Round 3, 74th overall: Max Gardiner, C, Minnetonka High School (Minnesota HS)
NHL Games: 0
As discussed last month, Max Gardiner is one of the more disappointing prospects in the Blues’ system and has not shown much progression in three years of collegiate hockey. After a stellar freshman season scoring 22 points in 27 games, Gardiner has scored a combined eight points in 55 games over the past two years for the Penn State Nittany Lions. Prototypically a playmaking center, Gardiner does not have a sound defensive game which makes his offensive production more important. He is a relatively good skater but is extremely inconsistent in terms of production. With just one year left of NCAA hockey, Gardiner will have to improve in all areas of the game if he hopes to turn pro in the future.
In terms of development, Jani Hakanpaa has been on the right track for the past few seasons. Coming over from Europe in 2012-13, Hakanpaa left the SM-liiga for the AHL mid-season and has continued to improve ever since. His most impressive asset continues to be his size and physical presence. Similar to most players with size, Hakanpaa is an average skater and could use significant improvement in that department. He has shown improvement at the AHL level but is still not ready to deal with NHL competition.
In 132 career AHL games, Hakanpaa has a mere 20 points, which he should improve on in the coming future. Regardless of the lack of offense, Hakanpaa needs to continue to be a major presence in the defensive zone and should garner more responsibility next season. As long as he develops his skating and improves his offensive output, Hakanpaa should have a very bright future at the professional level.

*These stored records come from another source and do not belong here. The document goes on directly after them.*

A KEGG organism pathway
Organism: Acinetobacter sp. NCu2D-2 (Prokaryotes > Bacteria > other Gammaproteobacteria > Acinetobacter)

Reaction sequence 1
1) L-Aspartate => 4-Phospho-L-aspartate. ATP + L-Aspartate <=> ADP + 4-Phospho-L-aspartate (R00480, EC 2.7.2.4). Catalysed by aspartate kinase: A3K93_07560.
2) 4-Phospho-L-aspartate => L-Aspartate 4-semialdehyde. L-Aspartate 4-semialdehyde + Orthophosphate + NADP+ <=> 4-Phospho-L-aspartate + NADPH + H+ (R02291, EC 1.2.1.11). Catalysed by aspartate-semialdehyde dehydrogenase: A3K93_01430.
3) L-Aspartate 4-semialdehyde <=> L-Homoserine. L-Homoserine + NAD+ <=> L-Aspartate 4-semialdehyde + NADH + H+ (R01773, EC 1.1.1.3). Catalysed by homoserine dehydrogenase: A3K93_11590. Alternatively: L-Homoserine + NADP+ <=> L-Aspartate 4-semialdehyde + NADPH + H+ (R01775, EC 1.1.1.3). Catalysed by homoserine dehydrogenase: A3K93_11590.
4) L-Homoserine => O-Phospho-L-homoserine. ATP + L-Homoserine <=> ADP + O-Phospho-L-homoserine (R01771, EC 2.7.1.39). Catalysed by phosphoserine / homoserine phosphotransferase: A3K93_03100; homoserine kinase type II: A3K93_00545.
5) O-Phospho-L-homoserine => L-Threonine. O-Phospho-L-homoserine + H2O <=> L-Threonine + Orthophosphate (R01466, EC 4.2.3.1). Catalysed by threonine synthase: A3K93_11595.

Reaction sequence 2
1) 3-Phospho-D-glycerate <=> 3-Phosphonooxypyruvate. 3-Phospho-D-glycerate + NAD+ <=> 3-Phosphonooxypyruvate + NADH + H+ (R01513, EC 1.1.1.95). Catalysed by D-3-phosphoglycerate dehydrogenase / 2-oxoglutarate reductase: A3K93_10820.
2) 3-Phosphonooxypyruvate <=> O-Phospho-L-serine. O-Phospho-L-serine + 2-Oxoglutarate <=> 3-Phosphonooxypyruvate + L-Glutamate (R04173, EC 2.6.1.52). Catalysed by phosphoserine aminotransferase: A3K93_08280.
3) O-Phospho-L-serine => L-Serine. O-Phospho-L-serine + H2O <=> L-Serine + Orthophosphate (R00582, EC 3.1.3.3). Catalysed by phosphoserine phosphatase: A3K93_13035; phosphoserine / homoserine phosphotransferase: A3K93_03100.

Reaction sequence 3
1) Choline => Betaine aldehyde. Choline + Acceptor <=> Betaine aldehyde + Reduced acceptor (R01025, EC 1.1.99.1). Catalysed by choline dehydrogenase: A3K93_13975.
2) Betaine aldehyde => Betaine. Betaine aldehyde + NAD+ + H2O <=> Betaine + NADH + 2 H+ (R02565, EC 1.2.1.8). Catalysed by betaine-aldehyde dehydrogenase: A3K93_13980. Alternatively: Betaine aldehyde + NADP+ + H2O <=> Betaine + NADPH + 2 H+ (R02566, EC 1.2.1.8). Catalysed by betaine-aldehyde dehydrogenase: A3K93_13980.

Reaction sequence 4
1) Betaine => N,N-Dimethylglycine. Reaction R13016. No gene of this genome is placed on this step.
2) N,N-Dimethylglycine => Sarcosine. Reaction R01564 or R01565 or R13028. No gene of this genome is placed on this step.
3) Sarcosine => Glycine. Sarcosine + H2O + Oxygen <=> Glycine + Formaldehyde + Hydrogen peroxide (R00610, EC 1.5.3.1). Catalysed by sarcosine oxidase, subunit alpha: A3K93_14380; sarcosine oxidase, subunit beta: A3K93_14370; sarcosine oxidase, subunit delta: A3K93_14375; sarcosine oxidase, subunit gamma: A3K93_14385. Alternatively: Sarcosine + Tetrahydrofolate + Oxygen <=> Glycine + 5,10-Methylenetetrahydrofolate + Hydrogen peroxide (R12967, EC 1.5.3.24). Catalysed by sarcosine oxidase, subunit alpha: A3K93_14380; sarcosine oxidase, subunit beta: A3K93_14370; sarcosine oxidase, subunit delta: A3K93_14375; sarcosine oxidase, subunit gamma: A3K93_14385.
4) Glycine <=> L-Serine. 5,10-Methylenetetrahydrofolate + Glycine + H2O <=> Tetrahydrofolate + L-Serine (R00945, EC 2.1.2.1). Catalysed by glycine hydroxymethyltransferase: glyA (A3K93_07760).
5) L-Serine => Pyruvate. L-Serine <=> Pyruvate + Ammonia (R00220, EC 4.3.1.19). Catalysed by threonine dehydratase: A3K93_05650.

Reaction sequence 5
1) Glycine + Lipoylprotein => [Protein]-S8-aminomethyldihydrolipoyllysine + CO2. Reaction R03425. No gene of this genome is placed on this step.
2) [Protein]-S8-aminomethyldihydrolipoyllysine + Tetrahydrofolate <=> Dihydrolipoylprotein + 5,10-Methylenetetrahydrofolate + Ammonia (R04125, EC 2.1.2.10). Catalysed by glycine cleavage system T protein (aminomethyltransferase): A3K93_14295, A3K93_14335.
3) Dihydrolipoylprotein => Lipoylprotein. Dihydrolipoylprotein + NAD+ <=> Lipoylprotein + NADH + H+ (R03815, EC 1.8.1.4). Catalysed by dihydrolipoyl dehydrogenase: A3K93_10160, A3K93_03515.
4) From the substrate of step 2: Glycine + Tetrahydrofolate => Ammonia + 5,10-Methylenetetrahydrofolate. Glycine + Tetrahydrofolate + NAD+ <=> 5,10-Methylenetetrahydrofolate + Ammonia + CO2 + NADH + H+ (R01221, EC 1.4.1.27). Catalysed by dihydrolipoyl dehydrogenase: A3K93_10160, A3K93_03515; glycine cleavage system T protein (aminomethyltransferase): A3K93_14295, A3K93_14335; glycine cleavage system H protein: A3K93_06105.

Further reactions
* L-Aspartate 4-semialdehyde => L-2,4-Diaminobutanoate. L-Glutamate + L-Aspartate 4-semialdehyde <=> 2-Oxoglutarate + L-2,4-Diaminobutanoate (R06977, EC 2.6.1.76). Catalysed by diaminobutyrate-2-oxoglutarate transaminase: A3K93_04290.
* L-2,4-Diaminobutanoate => 1,3-Diaminopropane. L-2,4-Diaminobutanoate <=> 1,3-Diaminopropane + CO2 (R07650, EC 4.1.1.86). Catalysed by L-2,4-diaminobutyrate decarboxylase: A3K93_04295.
* Aminoacetone => Methylglyoxal. Aminoacetone + H2O + Oxygen <=> Methylglyoxal + Ammonia + Hydrogen peroxide (R02529, EC 1.4.3.21). Catalysed by primary-amine oxidase: tynA (A3K93_13195).
* L-Threonine => 2-Oxobutanoate. L-Threonine <=> 2-Oxobutanoate + Ammonia (R00996, EC 4.3.1.19). Catalysed by threonine dehydratase: A3K93_05650.
* L-Serine => Phosphatidylserine. CDP-diacylglycerol + L-Serine <=> CMP + Phosphatidylserine (R01800, EC 2.7.8.8). Catalysed by CDP-diacylglycerol---serine O-phosphatidyltransferase: A3K93_10200.
* L-Serine => L-Tryptophan. L-Serine + Indoleglycerol phosphate <=> L-Tryptophan + D-Glyceraldehyde 3-phosphate + H2O (R02722, EC 4.2.1.20). Catalysed by tryptophan synthase alpha chain: A3K93_02140; tryptophan synthase beta chain: A3K93_06370, A3K93_02110.
* D-Glycerate <=> Hydroxypyruvate. D-Glycerate + NAD+ <=> Hydroxypyruvate + NADH + H+ (R01388, EC 1.1.1.29, 1.1.1.81). Catalysed by glycerate dehydrogenase: A3K93_01155; glyoxylate/hydroxypyruvate/2-ketogluconate reductase: A3K93_04660.
* D-Glycerate <=> Hydroxypyruvate. D-Glycerate + NADP+ <=> Hydroxypyruvate + NADPH + H+ (R01392, EC 1.1.1.79, 1.1.1.81). Catalysed by glyoxylate/hydroxypyruvate/2-ketogluconate reductase: A3K93_04660.
* 2-Phospho-D-glycerate <=> 3-Phospho-D-glycerate (R01518, EC 5.4.2.12). Catalysed by 2,3-bisphosphoglycerate-independent phosphoglycerate mutase: A3K93_11625.

This pathway is Glycine, serine and threonine metabolism - Acinetobacter sp. NCu2D-2.
KEGG pathway aciu00260
Class: Metabolism > Amino acid metabolism

Modules complete in this genome
* Serine biosynthesis, glycerate-3P => serine (M00020)
* Threonine biosynthesis, aspartate => homoserine => threonine (M00018)
* Betaine biosynthesis, choline => betaine (M00555)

Cody Beach has been at the professional level for three seasons but has yet to find a home at any level of hockey. Beach’s professional experience stems primarily from the AHL and ECHL and he has yet to get a chance at the NHL. He has been given several opportunities to excel at the AHL level but has continuously been dropped to the ECHL for conditioning. Due to his skill set, it seems highly unlikely that the grinding forward will find a place in the NHL. If he can improve his versatility as a hockey player while maintaining his physical presence, he should be able to secure a roster spot at the professional level.
In such an impressive draft year, Stephen MacAulay has been overshadowed by more talented players but has continued to gain experience at other levels of hockey. After a long junior career in the QMJHL, MacAulay joined the CIS ranks with Saint Mary’s University and just completed his sophomore season. He has played a few games as a pro in the AHL and ECHL but did not have much of an impact. MacAulay was never signed by the Blues and is not part of the team’s plans.
With very little hockey to choose from in May, Joel Edmundson may have been the most impressive prospect for the Blues during the AHL playoffs. As the Wolves tried to fend off elimination, Edmundson scored two goals in the last two games to help keep his team alive. In fact, his goal in game four was the overtime winner which pushed the series to five games. Edmundson finished the only two games in May with two goals, an even rating and seven shots on net. Making his return from injury, this is a great sign for Edmundson and the Blues.